• **Task material**
- 3-Oxododecanoyl-[acyl-carrier protein] + H+ + NADPH ⇌ (R)-3-Hydroxydodecanoyl-[acyl-carrier protein] + NADP+ in the cytosol. 3-oxoacyl-[acyl-carrier-protein] reductase (n-C12:0) (EC 2.3.1.86), encoded by WP_011006446.1.
- (R)-3-Hydroxydodecanoyl-[acyl-carrier protein] → H2O + Trans-Dodec-2-enoyl-[acyl-carrier protein] in the cytosol. 3-hydroxyacyl-[acyl-carrier-protein] dehydratase (n-C12:0) (EC 4.2.1.59), encoded by WP_011006062.1.
- H+ + NADH + Trans-Dodec-2-enoyl-[acyl-carrier protein] → Dodecanoyl-ACP (n-C12:0ACP) + NAD+ in the cytosol. Enoyl-[acyl-carrier-protein] reductase (NADH) (n-C12:0) (EC 2.3.1.-), no gene assigned.
- Dodecanoyl-ACP (n-C12:0ACP) + H+ + Malonyl-[acyl-carrier protein] → 3-Oxotetradecanoyl-[acyl-carrier protein] + Acyl carrier protein + CO2 in the cytosol. 3-oxoacyl-[acyl-carrier-protein] synthase (n-C14:0) (EC 2.3.1.86), encoded by WP_041462212.1.
- 3-Oxotetradecanoyl-[acyl-carrier protein] + H+ + NADPH ⇌ (R)-3-Hydroxytetradecanoyl-[acyl-carrier protein] + NADP+ in the cytosol. 3-oxoacyl-[acyl-carrier-protein] reductase (n-C14:0) (EC 2.3.1.86), encoded by WP_011006446.1.
- (R)-3-Hydroxytetradecanoyl-[acyl-carrier protein] → H2O + Trans-Tetradec-2-enoyl-[acyl-carrier protein] in the cytosol. 3-hydroxyacyl-[acyl-carrier-protein] dehydratase (n-C14:0) (EC 4.2.1.59), encoded by WP_011006062.1.
- H+ + NADH + Trans-Tetradec-2-enoyl-[acyl-carrier protein] → Myristoyl-ACP (n-C14:0ACP) + NAD+ in the cytosol. Enoyl-[acyl-carrier-protein] reductase (NADH) (n-C14:0) (EC 2.3.1.-), no gene assigned.
- H+ + Malonyl-[acyl-carrier protein] + Myristoyl-ACP (n-C14:0ACP) → 3-Oxohexadecanoyl-[acyl-carrier protein] + Acyl carrier protein + CO2 in the cytosol. 3-oxoacyl-[acyl-carrier-protein] synthase (n-C16:0) (EC 2.3.1.86), encoded by WP_041462212.1.
- 3-Oxohexadecanoyl-[acyl-carrier protein] + H+ + NADPH ⇌ R-3-hydroxypalmitoyl-[acyl-carrier protein] + NADP+ in the cytosol. 3-oxoacyl-[acyl-carrier-protein] reductase (n-C16:0) (EC 2.3.1.86), encoded by WP_011006446.1.
- R-3-hydroxypalmitoyl-[acyl-carrier protein] → H2O + Trans-Hexadec-2-enoyl-[acyl-carrier protein] in the cytosol. 3-hydroxyacyl-[acyl-carrier-protein] dehydratase (n-C16:0) (EC 4.2.1.59), encoded by WP_011006062.1.
- H+ + NADH + Trans-Hexadec-2-enoyl-[acyl-carrier protein] → NAD+ + Palmitoyl-ACP (n-C16:0ACP) in the cytosol. Enoyl-[acyl-carrier-protein] reductase (NADH) (n-C16:0) (EC 1.3.1.9), no gene assigned.
- H+ + Malonyl-[acyl-carrier protein] + Palmitoyl-ACP (n-C16:0ACP) → 3-Oxooctadecanoyl-[acyl-carrier protein] + Acyl carrier protein + CO2 in the cytosol. 3-oxoacyl-[acyl-carrier-protein] synthase (n-C18:0) (EC 2.3.1.41), encoded by WP_041462212.1.
- 3-Oxooctadecanoyl-[acyl-carrier protein] + H+ + NADPH ⇌ (R)-3-Hydroxyoctadecanoyl-[acyl-carrier protein] + NADP+ in the cytosol. 3-oxoacyl-[acyl-carrier-protein] reductase (n-C18:0) (EC 1.1.1.100), encoded by WP_011006446.1.
- (R)-3-Hydroxyoctadecanoyl-[acyl-carrier protein] → H2O + Trans-octadec-2-enoyl-[acyl-carrier protein] in the cytosol. 3-hydroxyacyl-[acyl-carrier-protein] dehydratase (n-C18:0) (EC 4.2.1.61), encoded by WP_011006062.1.
- H+ + NADH + Trans-octadec-2-enoyl-[acyl-carrier protein] → NAD+ + Octadecanoyl-ACP (n-C18:0ACP) in the cytosol. Enoyl-[acyl-carrier-protein] reductase (NADH) (n-C18:0) (EC 1.3.1.9), no gene assigned.
- Acyl carrier protein + ATP + Tetradecanoate (n-C14:0) → AMP + Myristoyl-ACP (n-C14:0ACP) + Diphosphate in the cytosol. Acyl-[acyl-carrier-protein] synthetase (n-C14:0) (EC 6.2.1.20), encoded by WP_011006802.1 or (WP_011006447.1 and WP_011006802.1).
- Acyl carrier protein + ATP + Tetradecenoate (n-C14:1) → AMP + Diphosphate + Cis-tetradec-7-enoyl-[acyl-carrier protein] (n-C14:1) in the cytosol. Acyl-[acyl-carrier-protein] synthetase  (n-C14:1) (EC 6.2.1.20), encoded by WP_011006802.1 or (WP_011006447.1 and WP_011006802.1).
- H+ + Malonyl-[acyl-carrier protein] + Cis-tetradec-7-enoyl-[acyl-carrier protein] (n-C14:1) → 3-oxo-cis-palm-9-eoyl-[acyl-carrier protein] + Acyl carrier protein + CO2 in the cytosol. 3-oxoacyl-[acyl-carrier-protein] synthase (n-C16:1) (EC 2.3.1.41), encoded by WP_041462212.1.
- 3-oxo-cis-palm-9-eoyl-[acyl-carrier protein] + H+ + NADPH → (R)-3-hydroxy-cis-palm-9-eoyl-[acyl-carrier protein] + NADP+ in the cytosol. 3-oxoacyl-[acyl-carrier-protein] reductase (n-C16:1) (EC 1.1.1.100), encoded by WP_011006446.1.
- (R)-3-hydroxy-cis-palm-9-eoyl-[acyl-carrier protein] → H2O + Trans-3-cis-9-palmitoleoyl-[acyl-carrier protein] in the cytosol. 3-hydroxyacyl-[acyl-carrier-protein] dehydratase (n-C16:1) (EC 4.2.1.61), encoded by WP_011006062.1.
- H+ + NADH + Trans-3-cis-9-palmitoleoyl-[acyl-carrier protein] → Cis-hexadec-9-enoyl-[acyl-carrier protein] (n-C16:1) + NAD+ in the cytosol. Enoyl-[acyl-carrier-protein] reductase (NADH) (n-C16:1) (EC 1.3.1.9), no gene assigned.
- H+ + Cis-hexadec-9-enoyl-[acyl-carrier protein] (n-C16:1) + Malonyl-[acyl-carrier protein] → 3-oxo-cis-vacc-11-enoyl-[acyl-carrier protein] + Acyl carrier protein + CO2 in the cytosol. 3-oxoacyl-[acyl-carrier-protein] synthase (n-C18:1) (EC 2.3.1.179), encoded by WP_041462212.1.
- 3-oxo-cis-vacc-11-enoyl-[acyl-carrier protein] + H+ + NADPH → (R)-3-hydroxy-cis-vacc-11-enoyl-[acyl-carrier protein] + NADP+ in the cytosol. 3-oxoacyl-[acyl-carrier-protein] reductase (n-C18:1) (EC 1.1.1.100), encoded by WP_011006446.1.
- (R)-3-hydroxy-cis-vacc-11-enoyl-[acyl-carrier protein] → H2O + Trans-3-cis-11-vacceoyl-[acyl-carrier protein] in the cytosol. 3-hydroxyacyl-[acyl-carrier-protein] dehydratase (n-C18:1) (EC 4.2.1.61), encoded by WP_011006062.1.
- H+ + NADH + Trans-3-cis-11-vacceoyl-[acyl-carrier protein] → NAD+ + Cis-octadec-11-enoyl-[acyl-carrier protein] (n-C18:1) in the cytosol. Enoyl-[acyl-carrier-protein] reductase (NADH) (n-C18:1) (EC 1.3.1.9), no gene assigned.
- Acyl carrier protein + ATP + Hexadecanoate (n-C16:0) → AMP + Palmitoyl-ACP (n-C16:0ACP) + Diphosphate in the cytosol. Acyl-[acyl-carrier-protein] synthetase  (n-C16:0) (EC 6.2.1.20), encoded by WP_011006802.1 or (WP_011006447.1 and WP_011006802.1).
- Acyl carrier protein + ATP + Hexadecenoate (n-C16:1) → AMP + Cis-hexadec-9-enoyl-[acyl-carrier protein] (n-C16:1) + Diphosphate in the cytosol. Acyl-[acyl-carrier-protein] synthetase  (n-C16:1), encoded by WP_011006802.1 or (WP_011006447.1 and WP_011006802.1).
- Acyl carrier protein + ATP + Octadecenoate (n-C18:1) → AMP + Cis-octadec-11-enoyl-[acyl-carrier protein] (n-C18:1) + Diphosphate in the cytosol. Acyl-[acyl-carrier-protein] synthetase  (n-C18:1), encoded by WP_011006802.1 or (WP_011006447.1 and WP_011006802.1).
- Acyl carrier protein + ATP + Octadecanoate (n-C18:0) → AMP + Octadecanoyl-ACP (n-C18:0ACP) + Diphosphate in the cytosol. Acyl-[acyl-carrier-protein] synthetase  (n-C18:0) (EC 6.2.1.20), encoded by WP_011006802.1 or (WP_011006447.1 and WP_011006802.1).
- Acyl carrier protein + ATP + Dodecanoate (n-C12:0) → AMP + Dodecanoyl-ACP (n-C12:0ACP) + Diphosphate in the cytosol. Acyl-[acyl-carrier-protein] synthetase  (n-C12:0) (EC 6.2.1.), encoded by WP_011006802.1 or (WP_011006447.1 and WP_011006802.1).
- Acyl carrier protein + ATP + Decanoate (n-C10:0) → AMP + Decanoyl-ACP (n-C10:0ACP) + Diphosphate in the cytosol. Acyl-[acyl-carrier-protein] synthetase  (n-C10:0) (EC 6.2.1.20), encoded by WP_011006802.1 or (WP_011006447.1 and WP_011006802.1).
- Acyl carrier protein + ATP + Octanoate (n-C8:0) → AMP + Octanoyl-ACP (n-C8:0ACP) + Diphosphate in the cytosol. Acyl-[acyl-carrier-protein] synthetase  (n-C8:0) (EC 6.2.1.), encoded by WP_011006802.1 or (WP_011006447.1 and WP_011006802.1).
- Trans-Dec-2-enoyl-[acyl-carrier protein] ⇌ Cis-dec-3-enoyl-[acyl-carrier protein] (n-C10:1) in the cytosol. Trans-2-decenoyl-ACP isomerase, encoded by WP_011006062.1.
- Cis-dec-3-enoyl-[acyl-carrier protein] (n-C10:1) + H+ + Malonyl-[acyl-carrier protein] → 3-oxo-cis-dodec-5-enoyl-[acyl-carrier protein] + Acyl carrier protein + CO2 in the cytosol. 3-oxoacyl-[acyl-carrier-protein] synthase (n-C12:1) (EC 2.3.1.41), encoded by WP_041462212.1.
- 3-oxo-cis-dodec-5-enoyl-[acyl-carrier protein] + H+ + NADPH → (R)-3-hydroxy-cis-dodec-5-enoyl-[acyl-carrier protein] + NADP+ in the cytosol. 3-oxoacyl-[acyl-carrier-protein] reductase (n-C12:1) (EC 1.1.1.100), encoded by WP_011006446.1.
- (R)-3-hydroxy-cis-dodec-5-enoyl-[acyl-carrier protein] → H2O + Trans-3-cis-5-dodecenoyl-[acyl-carrier protein] in the cytosol. 3-hydroxyacyl-[acyl-carrier-protein] dehydratase (n-C12:1) (EC 4.2.1.61), encoded by WP_011006062.1.
- H+ + NADH + Trans-3-cis-5-dodecenoyl-[acyl-carrier protein] → Cis-dodec-5-enoyl-[acyl-carrier protein] (n-C12:1) + NAD+ in the cytosol. Enoyl-[acyl-carrier-protein] reductase (NADH) (n-C12:1) (EC 1.3.1.9), no gene assigned.
- Cis-dodec-5-enoyl-[acyl-carrier protein] (n-C12:1) + H+ + Malonyl-[acyl-carrier protein] → 3-oxo-cis-myristol-7-eoyl-[acyl-carrier protein] + Acyl carrier protein + CO2 in the cytosol. 3-oxoacyl-[acyl-carrier-protein] synthase (n-C14:1) (EC 2.3.1.41), encoded by WP_041462212.1.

• **Work order**
All that should be written out is the stretch of lines above between the one holding "- H+ + NADH + Trans-Hexadec-2-enoyl-[acyl-carrier" and the one holding "- Acyl carrier protein + ATP + Tetradecenoate", inclusive, exactly as given.

• **Answer to the problem**
- H+ + NADH + Trans-Hexadec-2-enoyl-[acyl-carrier protein] → NAD+ + Palmitoyl-ACP (n-C16:0ACP) in the cytosol. Enoyl-[acyl-carrier-protein] reductase (NADH) (n-C16:0) (EC 1.3.1.9), no gene assigned.
- H+ + Malonyl-[acyl-carrier protein] + Palmitoyl-ACP (n-C16:0ACP) → 3-Oxooctadecanoyl-[acyl-carrier protein] + Acyl carrier protein + CO2 in the cytosol. 3-oxoacyl-[acyl-carrier-protein] synthase (n-C18:0) (EC 2.3.1.41), encoded by WP_041462212.1.
- 3-Oxooctadecanoyl-[acyl-carrier protein] + H+ + NADPH ⇌ (R)-3-Hydroxyoctadecanoyl-[acyl-carrier protein] + NADP+ in the cytosol. 3-oxoacyl-[acyl-carrier-protein] reductase (n-C18:0) (EC 1.1.1.100), encoded by WP_011006446.1.
- (R)-3-Hydroxyoctadecanoyl-[acyl-carrier protein] → H2O + Trans-octadec-2-enoyl-[acyl-carrier protein] in the cytosol. 3-hydroxyacyl-[acyl-carrier-protein] dehydratase (n-C18:0) (EC 4.2.1.61), encoded by WP_011006062.1.
- H+ + NADH + Trans-octadec-2-enoyl-[acyl-carrier protein] → NAD+ + Octadecanoyl-ACP (n-C18:0ACP) in the cytosol. Enoyl-[acyl-carrier-protein] reductase (NADH) (n-C18:0) (EC 1.3.1.9), no gene assigned.
- Acyl carrier protein + ATP + Tetradecanoate (n-C14:0) → AMP + Myristoyl-ACP (n-C14:0ACP) + Diphosphate in the cytosol. Acyl-[acyl-carrier-protein] synthetase (n-C14:0) (EC 6.2.1.20), encoded by WP_011006802.1 or (WP_011006447.1 and WP_011006802.1).
- Acyl carrier protein + ATP + Tetradecenoate (n-C14:1) → AMP + Diphosphate + Cis-tetradec-7-enoyl-[acyl-carrier protein] (n-C14:1) in the cytosol. Acyl-[acyl-carrier-protein] synthetase  (n-C14:1) (EC 6.2.1.20), encoded by WP_011006802.1 or (WP_011006447.1 and WP_011006802.1).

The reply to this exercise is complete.